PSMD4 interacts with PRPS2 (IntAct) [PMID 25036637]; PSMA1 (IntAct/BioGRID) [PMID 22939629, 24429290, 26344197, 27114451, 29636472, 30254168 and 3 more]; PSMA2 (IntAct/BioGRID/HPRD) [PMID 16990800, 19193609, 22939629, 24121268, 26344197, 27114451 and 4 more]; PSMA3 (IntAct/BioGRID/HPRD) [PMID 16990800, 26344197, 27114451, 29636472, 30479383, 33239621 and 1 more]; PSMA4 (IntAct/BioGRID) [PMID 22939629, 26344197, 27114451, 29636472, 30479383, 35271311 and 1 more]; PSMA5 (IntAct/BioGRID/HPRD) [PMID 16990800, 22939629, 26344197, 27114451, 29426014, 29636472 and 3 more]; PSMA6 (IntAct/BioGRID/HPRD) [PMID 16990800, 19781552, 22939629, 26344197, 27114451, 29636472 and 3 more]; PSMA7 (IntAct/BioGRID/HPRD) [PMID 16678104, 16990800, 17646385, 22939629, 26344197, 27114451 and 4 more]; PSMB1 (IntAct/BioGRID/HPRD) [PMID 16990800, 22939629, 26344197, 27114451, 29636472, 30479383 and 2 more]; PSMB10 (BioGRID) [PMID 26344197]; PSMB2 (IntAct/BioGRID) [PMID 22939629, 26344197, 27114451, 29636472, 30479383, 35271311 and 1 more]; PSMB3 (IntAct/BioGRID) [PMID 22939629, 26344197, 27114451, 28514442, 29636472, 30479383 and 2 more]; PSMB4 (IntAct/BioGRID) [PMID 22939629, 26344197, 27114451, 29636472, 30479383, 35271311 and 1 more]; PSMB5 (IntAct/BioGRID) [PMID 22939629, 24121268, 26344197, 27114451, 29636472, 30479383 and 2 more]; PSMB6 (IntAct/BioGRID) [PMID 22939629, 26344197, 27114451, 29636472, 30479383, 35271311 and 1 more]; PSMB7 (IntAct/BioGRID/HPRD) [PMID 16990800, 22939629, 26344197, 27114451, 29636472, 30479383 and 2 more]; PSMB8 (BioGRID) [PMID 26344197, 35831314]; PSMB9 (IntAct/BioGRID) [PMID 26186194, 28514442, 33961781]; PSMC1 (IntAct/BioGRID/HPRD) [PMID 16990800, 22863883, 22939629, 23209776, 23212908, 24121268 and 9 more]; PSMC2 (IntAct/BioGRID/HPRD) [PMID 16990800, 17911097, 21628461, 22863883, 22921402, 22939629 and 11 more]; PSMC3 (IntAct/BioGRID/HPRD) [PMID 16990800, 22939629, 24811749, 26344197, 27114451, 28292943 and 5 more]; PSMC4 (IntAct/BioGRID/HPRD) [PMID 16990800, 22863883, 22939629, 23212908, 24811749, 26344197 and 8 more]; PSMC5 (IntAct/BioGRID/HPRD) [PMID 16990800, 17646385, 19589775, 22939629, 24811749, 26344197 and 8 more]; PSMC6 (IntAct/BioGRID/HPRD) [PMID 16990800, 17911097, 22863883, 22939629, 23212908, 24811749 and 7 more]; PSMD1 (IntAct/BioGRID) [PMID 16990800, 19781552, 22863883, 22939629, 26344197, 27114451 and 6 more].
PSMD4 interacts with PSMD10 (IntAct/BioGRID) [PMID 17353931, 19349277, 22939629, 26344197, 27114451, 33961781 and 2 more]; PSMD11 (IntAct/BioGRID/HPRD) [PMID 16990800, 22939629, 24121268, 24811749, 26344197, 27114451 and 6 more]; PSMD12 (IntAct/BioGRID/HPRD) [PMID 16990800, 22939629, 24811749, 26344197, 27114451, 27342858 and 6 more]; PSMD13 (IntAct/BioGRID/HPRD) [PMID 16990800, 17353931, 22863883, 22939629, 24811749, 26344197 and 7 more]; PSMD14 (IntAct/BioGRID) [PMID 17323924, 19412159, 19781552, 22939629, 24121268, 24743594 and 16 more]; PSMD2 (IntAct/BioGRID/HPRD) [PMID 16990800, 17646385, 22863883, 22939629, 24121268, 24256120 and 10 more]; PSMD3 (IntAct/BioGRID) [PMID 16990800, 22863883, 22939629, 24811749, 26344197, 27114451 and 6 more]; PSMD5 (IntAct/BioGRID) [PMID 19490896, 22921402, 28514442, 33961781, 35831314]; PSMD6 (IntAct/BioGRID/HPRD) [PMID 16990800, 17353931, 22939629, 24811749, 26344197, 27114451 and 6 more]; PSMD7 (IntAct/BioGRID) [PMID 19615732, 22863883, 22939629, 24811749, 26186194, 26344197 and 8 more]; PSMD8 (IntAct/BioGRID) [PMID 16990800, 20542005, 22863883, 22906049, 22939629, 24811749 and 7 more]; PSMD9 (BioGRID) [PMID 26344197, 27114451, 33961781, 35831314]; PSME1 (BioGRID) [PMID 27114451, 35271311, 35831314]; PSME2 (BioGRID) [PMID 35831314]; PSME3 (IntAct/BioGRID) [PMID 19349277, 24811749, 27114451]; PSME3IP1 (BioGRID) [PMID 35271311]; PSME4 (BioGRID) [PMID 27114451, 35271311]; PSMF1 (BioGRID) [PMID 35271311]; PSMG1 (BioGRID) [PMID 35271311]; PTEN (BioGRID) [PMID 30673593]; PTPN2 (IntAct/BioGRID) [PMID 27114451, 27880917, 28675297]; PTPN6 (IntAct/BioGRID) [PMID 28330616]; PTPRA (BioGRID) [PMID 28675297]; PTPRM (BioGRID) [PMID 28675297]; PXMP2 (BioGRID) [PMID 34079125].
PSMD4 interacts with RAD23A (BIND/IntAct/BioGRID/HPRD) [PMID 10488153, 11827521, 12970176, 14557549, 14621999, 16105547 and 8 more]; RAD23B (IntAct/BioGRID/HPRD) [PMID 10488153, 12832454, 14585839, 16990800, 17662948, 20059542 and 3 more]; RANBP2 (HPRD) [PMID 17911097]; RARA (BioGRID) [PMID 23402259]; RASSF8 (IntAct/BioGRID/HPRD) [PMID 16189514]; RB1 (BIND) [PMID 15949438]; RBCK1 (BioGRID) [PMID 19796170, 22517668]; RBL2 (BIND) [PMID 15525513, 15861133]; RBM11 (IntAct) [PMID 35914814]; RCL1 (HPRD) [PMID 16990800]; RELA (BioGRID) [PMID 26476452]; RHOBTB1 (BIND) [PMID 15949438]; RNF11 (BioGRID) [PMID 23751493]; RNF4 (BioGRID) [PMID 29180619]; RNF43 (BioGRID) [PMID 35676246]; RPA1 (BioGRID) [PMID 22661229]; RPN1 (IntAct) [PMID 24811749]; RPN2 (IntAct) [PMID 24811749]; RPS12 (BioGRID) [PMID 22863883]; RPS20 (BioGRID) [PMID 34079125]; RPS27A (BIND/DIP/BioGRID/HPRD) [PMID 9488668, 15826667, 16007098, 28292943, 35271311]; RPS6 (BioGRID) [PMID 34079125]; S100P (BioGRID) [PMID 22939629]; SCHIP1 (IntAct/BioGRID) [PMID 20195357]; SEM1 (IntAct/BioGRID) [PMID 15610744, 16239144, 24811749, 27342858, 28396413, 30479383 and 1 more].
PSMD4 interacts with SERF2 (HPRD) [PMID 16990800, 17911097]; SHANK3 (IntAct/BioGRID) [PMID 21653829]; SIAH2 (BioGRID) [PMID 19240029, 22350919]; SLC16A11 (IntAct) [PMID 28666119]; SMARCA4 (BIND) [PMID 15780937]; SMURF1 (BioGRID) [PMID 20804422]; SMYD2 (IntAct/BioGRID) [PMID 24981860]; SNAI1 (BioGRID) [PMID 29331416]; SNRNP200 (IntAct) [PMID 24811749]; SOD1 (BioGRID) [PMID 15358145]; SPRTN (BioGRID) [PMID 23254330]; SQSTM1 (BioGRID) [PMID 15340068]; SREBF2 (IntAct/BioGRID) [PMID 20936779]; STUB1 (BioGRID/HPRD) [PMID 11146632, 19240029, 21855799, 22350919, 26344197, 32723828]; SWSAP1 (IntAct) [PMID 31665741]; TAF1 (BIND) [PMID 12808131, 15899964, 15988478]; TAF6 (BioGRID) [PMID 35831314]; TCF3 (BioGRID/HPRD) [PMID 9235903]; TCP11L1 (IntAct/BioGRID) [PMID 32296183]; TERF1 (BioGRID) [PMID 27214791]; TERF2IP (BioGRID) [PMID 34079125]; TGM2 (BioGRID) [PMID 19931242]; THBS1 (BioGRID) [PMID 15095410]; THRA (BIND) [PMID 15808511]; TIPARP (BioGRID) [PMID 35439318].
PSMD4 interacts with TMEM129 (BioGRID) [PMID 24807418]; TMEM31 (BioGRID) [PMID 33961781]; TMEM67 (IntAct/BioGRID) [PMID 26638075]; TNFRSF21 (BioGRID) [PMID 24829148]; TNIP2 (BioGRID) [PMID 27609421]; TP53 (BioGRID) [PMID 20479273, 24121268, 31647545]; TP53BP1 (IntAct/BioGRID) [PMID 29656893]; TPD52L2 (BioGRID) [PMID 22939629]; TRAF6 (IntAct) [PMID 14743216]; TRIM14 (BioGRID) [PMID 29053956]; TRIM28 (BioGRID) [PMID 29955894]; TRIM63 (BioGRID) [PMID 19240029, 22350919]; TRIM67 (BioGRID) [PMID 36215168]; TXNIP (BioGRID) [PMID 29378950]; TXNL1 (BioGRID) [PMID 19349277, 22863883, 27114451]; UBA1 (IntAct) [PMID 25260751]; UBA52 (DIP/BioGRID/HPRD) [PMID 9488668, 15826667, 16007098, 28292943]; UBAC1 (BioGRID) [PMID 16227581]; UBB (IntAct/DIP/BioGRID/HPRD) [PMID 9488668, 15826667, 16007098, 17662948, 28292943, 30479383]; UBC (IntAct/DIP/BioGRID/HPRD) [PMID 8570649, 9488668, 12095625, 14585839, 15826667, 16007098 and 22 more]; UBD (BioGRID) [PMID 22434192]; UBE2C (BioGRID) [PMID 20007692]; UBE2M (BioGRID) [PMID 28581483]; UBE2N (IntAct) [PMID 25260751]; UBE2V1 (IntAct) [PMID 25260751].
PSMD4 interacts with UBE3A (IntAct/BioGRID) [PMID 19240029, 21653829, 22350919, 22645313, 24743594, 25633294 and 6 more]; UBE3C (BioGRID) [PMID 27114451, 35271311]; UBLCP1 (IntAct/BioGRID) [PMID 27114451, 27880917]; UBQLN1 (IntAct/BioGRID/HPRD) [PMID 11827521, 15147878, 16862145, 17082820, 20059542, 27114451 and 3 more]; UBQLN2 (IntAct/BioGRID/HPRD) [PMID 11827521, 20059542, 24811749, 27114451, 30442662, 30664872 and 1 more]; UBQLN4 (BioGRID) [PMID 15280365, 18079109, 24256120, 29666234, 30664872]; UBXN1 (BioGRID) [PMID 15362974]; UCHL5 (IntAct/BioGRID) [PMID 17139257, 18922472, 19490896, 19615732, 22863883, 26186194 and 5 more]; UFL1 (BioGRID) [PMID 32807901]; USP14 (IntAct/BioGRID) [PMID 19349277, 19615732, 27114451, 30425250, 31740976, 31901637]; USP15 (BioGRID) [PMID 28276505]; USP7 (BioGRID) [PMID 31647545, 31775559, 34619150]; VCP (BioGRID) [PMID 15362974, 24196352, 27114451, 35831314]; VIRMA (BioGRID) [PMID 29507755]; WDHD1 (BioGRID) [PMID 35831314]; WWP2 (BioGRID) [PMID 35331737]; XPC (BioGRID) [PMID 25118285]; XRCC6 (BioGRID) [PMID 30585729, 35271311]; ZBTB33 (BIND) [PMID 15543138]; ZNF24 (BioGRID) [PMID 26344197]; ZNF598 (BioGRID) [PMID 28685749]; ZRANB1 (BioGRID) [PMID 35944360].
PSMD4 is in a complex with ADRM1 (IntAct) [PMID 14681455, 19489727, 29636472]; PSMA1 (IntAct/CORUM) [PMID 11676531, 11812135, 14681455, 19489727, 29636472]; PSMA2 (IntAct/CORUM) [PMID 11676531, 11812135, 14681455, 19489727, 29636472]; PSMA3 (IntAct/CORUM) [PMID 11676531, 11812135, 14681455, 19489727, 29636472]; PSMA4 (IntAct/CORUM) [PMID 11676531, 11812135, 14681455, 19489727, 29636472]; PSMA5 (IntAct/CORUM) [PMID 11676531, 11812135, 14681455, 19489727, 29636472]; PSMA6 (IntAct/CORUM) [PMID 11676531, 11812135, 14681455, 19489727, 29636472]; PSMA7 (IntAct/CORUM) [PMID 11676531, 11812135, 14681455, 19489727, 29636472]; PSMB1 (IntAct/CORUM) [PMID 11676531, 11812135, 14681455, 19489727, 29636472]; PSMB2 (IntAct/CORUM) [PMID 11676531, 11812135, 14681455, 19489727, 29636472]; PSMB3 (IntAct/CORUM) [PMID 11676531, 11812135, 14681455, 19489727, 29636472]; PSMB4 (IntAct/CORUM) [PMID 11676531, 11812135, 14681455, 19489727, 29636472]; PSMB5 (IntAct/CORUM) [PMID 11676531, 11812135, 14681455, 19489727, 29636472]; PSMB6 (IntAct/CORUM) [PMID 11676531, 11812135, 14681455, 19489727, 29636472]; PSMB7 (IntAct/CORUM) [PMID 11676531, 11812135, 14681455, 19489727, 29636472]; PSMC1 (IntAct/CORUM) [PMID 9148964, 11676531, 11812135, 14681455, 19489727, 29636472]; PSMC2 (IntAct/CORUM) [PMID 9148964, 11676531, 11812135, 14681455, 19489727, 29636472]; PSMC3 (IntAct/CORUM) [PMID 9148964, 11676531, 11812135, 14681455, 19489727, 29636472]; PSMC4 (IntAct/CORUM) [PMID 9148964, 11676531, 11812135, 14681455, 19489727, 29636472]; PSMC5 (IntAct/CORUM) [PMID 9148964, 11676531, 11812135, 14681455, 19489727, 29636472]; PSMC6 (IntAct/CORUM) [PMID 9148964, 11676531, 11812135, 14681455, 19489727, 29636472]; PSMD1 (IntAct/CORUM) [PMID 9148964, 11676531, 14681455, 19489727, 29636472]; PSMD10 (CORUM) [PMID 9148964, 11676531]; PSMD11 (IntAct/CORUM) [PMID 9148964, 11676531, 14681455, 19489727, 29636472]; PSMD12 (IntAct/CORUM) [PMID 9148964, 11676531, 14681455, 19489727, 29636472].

**********

:: EXERCISE INSTRUCTIONS ::
The lines above from the one containing "PSMD4 interacts with RAD23A" through the one containing "PSMD4 interacts with SERF2" are to be set down exactly, and no others.

:: WRITTEN SOLUTION ::
PSMD4 interacts with RAD23A (BIND/IntAct/BioGRID/HPRD) [PMID 10488153, 11827521, 12970176, 14557549, 14621999, 16105547 and 8 more]; RAD23B (IntAct/BioGRID/HPRD) [PMID 10488153, 12832454, 14585839, 16990800, 17662948, 20059542 and 3 more]; RANBP2 (HPRD) [PMID 17911097]; RARA (BioGRID) [PMID 23402259]; RASSF8 (IntAct/BioGRID/HPRD) [PMID 16189514]; RB1 (BIND) [PMID 15949438]; RBCK1 (BioGRID) [PMID 19796170, 22517668]; RBL2 (BIND) [PMID 15525513, 15861133]; RBM11 (IntAct) [PMID 35914814]; RCL1 (HPRD) [PMID 16990800]; RELA (BioGRID) [PMID 26476452]; RHOBTB1 (BIND) [PMID 15949438]; RNF11 (BioGRID) [PMID 23751493]; RNF4 (BioGRID) [PMID 29180619]; RNF43 (BioGRID) [PMID 35676246]; RPA1 (BioGRID) [PMID 22661229]; RPN1 (IntAct) [PMID 24811749]; RPN2 (IntAct) [PMID 24811749]; RPS12 (BioGRID) [PMID 22863883]; RPS20 (BioGRID) [PMID 34079125]; RPS27A (BIND/DIP/BioGRID/HPRD) [PMID 9488668, 15826667, 16007098, 28292943, 35271311]; RPS6 (BioGRID) [PMID 34079125]; S100P (BioGRID) [PMID 22939629]; SCHIP1 (IntAct/BioGRID) [PMID 20195357]; SEM1 (IntAct/BioGRID) [PMID 15610744, 16239144, 24811749, 27342858, 28396413, 30479383 and 1 more].
PSMD4 interacts with SERF2 (HPRD) [PMID 16990800, 17911097]; SHANK3 (IntAct/BioGRID) [PMID 21653829]; SIAH2 (BioGRID) [PMID 19240029, 22350919]; SLC16A11 (IntAct) [PMID 28666119]; SMARCA4 (BIND) [PMID 15780937]; SMURF1 (BioGRID) [PMID 20804422]; SMYD2 (IntAct/BioGRID) [PMID 24981860]; SNAI1 (BioGRID) [PMID 29331416]; SNRNP200 (IntAct) [PMID 24811749]; SOD1 (BioGRID) [PMID 15358145]; SPRTN (BioGRID) [PMID 23254330]; SQSTM1 (BioGRID) [PMID 15340068]; SREBF2 (IntAct/BioGRID) [PMID 20936779]; STUB1 (BioGRID/HPRD) [PMID 11146632, 19240029, 21855799, 22350919, 26344197, 32723828]; SWSAP1 (IntAct) [PMID 31665741]; TAF1 (BIND) [PMID 12808131, 15899964, 15988478]; TAF6 (BioGRID) [PMID 35831314]; TCF3 (BioGRID/HPRD) [PMID 9235903]; TCP11L1 (IntAct/BioGRID) [PMID 32296183]; TERF1 (BioGRID) [PMID 27214791]; TERF2IP (BioGRID) [PMID 34079125]; TGM2 (BioGRID) [PMID 19931242]; THBS1 (BioGRID) [PMID 15095410]; THRA (BIND) [PMID 15808511]; TIPARP (BioGRID) [PMID 35439318].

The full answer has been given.